• [EXERCISE]:
Go through the records line by line from the top and repeat each one exactly, ending with the line that contains "FRDO: frdo |".

• [SUPPLIED DATA]:
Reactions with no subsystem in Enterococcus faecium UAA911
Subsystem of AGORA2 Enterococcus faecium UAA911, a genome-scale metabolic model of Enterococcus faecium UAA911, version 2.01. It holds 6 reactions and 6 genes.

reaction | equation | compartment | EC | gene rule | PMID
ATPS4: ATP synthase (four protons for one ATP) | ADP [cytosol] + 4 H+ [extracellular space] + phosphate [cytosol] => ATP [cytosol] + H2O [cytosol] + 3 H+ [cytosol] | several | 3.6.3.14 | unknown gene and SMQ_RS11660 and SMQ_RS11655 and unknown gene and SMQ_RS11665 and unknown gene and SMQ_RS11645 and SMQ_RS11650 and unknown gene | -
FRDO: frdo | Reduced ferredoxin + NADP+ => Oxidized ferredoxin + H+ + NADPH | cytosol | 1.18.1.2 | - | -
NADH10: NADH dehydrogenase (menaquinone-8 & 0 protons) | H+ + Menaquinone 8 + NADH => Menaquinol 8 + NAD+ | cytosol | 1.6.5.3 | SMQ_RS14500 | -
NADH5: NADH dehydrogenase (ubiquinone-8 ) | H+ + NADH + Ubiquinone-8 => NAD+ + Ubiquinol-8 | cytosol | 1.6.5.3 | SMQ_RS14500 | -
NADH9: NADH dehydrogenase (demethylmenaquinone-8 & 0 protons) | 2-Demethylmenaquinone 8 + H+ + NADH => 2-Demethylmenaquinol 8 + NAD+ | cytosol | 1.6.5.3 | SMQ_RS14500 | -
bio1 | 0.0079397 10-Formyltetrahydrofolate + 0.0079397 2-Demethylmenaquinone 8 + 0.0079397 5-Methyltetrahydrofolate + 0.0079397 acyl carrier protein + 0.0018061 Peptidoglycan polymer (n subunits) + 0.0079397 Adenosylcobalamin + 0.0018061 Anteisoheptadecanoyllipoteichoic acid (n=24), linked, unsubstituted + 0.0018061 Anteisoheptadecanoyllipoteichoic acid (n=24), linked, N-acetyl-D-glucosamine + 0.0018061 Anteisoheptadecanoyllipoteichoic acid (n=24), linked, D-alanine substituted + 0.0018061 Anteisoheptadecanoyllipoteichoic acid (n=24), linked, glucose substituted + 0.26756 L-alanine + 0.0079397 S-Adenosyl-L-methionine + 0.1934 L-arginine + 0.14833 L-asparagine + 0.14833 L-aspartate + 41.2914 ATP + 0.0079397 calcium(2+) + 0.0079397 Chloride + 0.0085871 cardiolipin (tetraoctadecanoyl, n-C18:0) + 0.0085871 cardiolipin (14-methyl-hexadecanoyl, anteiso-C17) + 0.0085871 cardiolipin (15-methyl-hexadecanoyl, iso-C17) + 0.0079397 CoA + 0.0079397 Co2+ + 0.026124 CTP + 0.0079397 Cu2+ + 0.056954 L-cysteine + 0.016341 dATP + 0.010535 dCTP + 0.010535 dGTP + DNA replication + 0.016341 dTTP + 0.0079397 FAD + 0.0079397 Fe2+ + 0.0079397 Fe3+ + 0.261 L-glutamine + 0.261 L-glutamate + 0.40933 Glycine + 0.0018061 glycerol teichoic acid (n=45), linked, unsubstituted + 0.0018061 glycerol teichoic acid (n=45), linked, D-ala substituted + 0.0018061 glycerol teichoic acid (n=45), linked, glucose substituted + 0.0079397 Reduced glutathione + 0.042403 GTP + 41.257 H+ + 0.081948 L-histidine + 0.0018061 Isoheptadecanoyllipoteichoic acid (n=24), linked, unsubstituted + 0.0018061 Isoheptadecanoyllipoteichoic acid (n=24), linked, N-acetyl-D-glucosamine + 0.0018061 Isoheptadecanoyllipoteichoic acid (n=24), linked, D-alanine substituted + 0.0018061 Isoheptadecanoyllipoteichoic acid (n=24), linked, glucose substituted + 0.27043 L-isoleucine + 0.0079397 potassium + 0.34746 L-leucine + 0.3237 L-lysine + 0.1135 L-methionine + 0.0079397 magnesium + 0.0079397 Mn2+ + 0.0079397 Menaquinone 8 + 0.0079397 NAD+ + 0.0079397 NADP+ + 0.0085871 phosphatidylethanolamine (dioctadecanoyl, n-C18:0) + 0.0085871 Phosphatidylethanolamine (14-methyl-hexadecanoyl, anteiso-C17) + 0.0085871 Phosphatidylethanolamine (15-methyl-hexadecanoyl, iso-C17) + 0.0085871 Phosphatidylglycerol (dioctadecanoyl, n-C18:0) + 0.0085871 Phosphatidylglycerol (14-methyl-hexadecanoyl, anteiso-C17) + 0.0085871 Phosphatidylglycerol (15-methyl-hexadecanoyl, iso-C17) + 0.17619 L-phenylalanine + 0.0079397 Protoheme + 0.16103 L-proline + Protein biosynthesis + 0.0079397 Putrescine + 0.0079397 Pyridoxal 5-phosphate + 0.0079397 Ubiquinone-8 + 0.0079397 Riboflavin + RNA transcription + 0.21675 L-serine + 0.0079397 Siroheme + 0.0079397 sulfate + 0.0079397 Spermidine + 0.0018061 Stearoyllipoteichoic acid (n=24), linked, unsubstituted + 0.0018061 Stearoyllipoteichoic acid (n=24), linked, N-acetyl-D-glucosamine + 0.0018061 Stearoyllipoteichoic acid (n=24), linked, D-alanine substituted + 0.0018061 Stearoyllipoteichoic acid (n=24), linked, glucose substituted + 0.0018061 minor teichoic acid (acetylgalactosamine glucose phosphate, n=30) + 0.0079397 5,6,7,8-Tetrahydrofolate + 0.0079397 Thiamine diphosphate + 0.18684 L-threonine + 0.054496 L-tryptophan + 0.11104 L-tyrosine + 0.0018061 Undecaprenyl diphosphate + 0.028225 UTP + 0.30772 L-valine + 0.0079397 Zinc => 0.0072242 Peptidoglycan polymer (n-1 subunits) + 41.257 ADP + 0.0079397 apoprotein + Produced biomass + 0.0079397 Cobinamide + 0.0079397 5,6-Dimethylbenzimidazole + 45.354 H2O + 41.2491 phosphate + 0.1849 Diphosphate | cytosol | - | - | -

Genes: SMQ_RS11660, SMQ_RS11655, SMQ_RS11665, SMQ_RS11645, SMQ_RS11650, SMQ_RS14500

• [REPLY TO THE TASK]:
Reactions with no subsystem in Enterococcus faecium UAA911
Subsystem of AGORA2 Enterococcus faecium UAA911, a genome-scale metabolic model of Enterococcus faecium UAA911, version 2.01. It holds 6 reactions and 6 genes.

reaction | equation | compartment | EC | gene rule | PMID
ATPS4: ATP synthase (four protons for one ATP) | ADP [cytosol] + 4 H+ [extracellular space] + phosphate [cytosol] => ATP [cytosol] + H2O [cytosol] + 3 H+ [cytosol] | several | 3.6.3.14 | unknown gene and SMQ_RS11660 and SMQ_RS11655 and unknown gene and SMQ_RS11665 and unknown gene and SMQ_RS11645 and SMQ_RS11650 and unknown gene | -
FRDO: frdo | Reduced ferredoxin + NADP+ => Oxidized ferredoxin + H+ + NADPH | cytosol | 1.18.1.2 | - | -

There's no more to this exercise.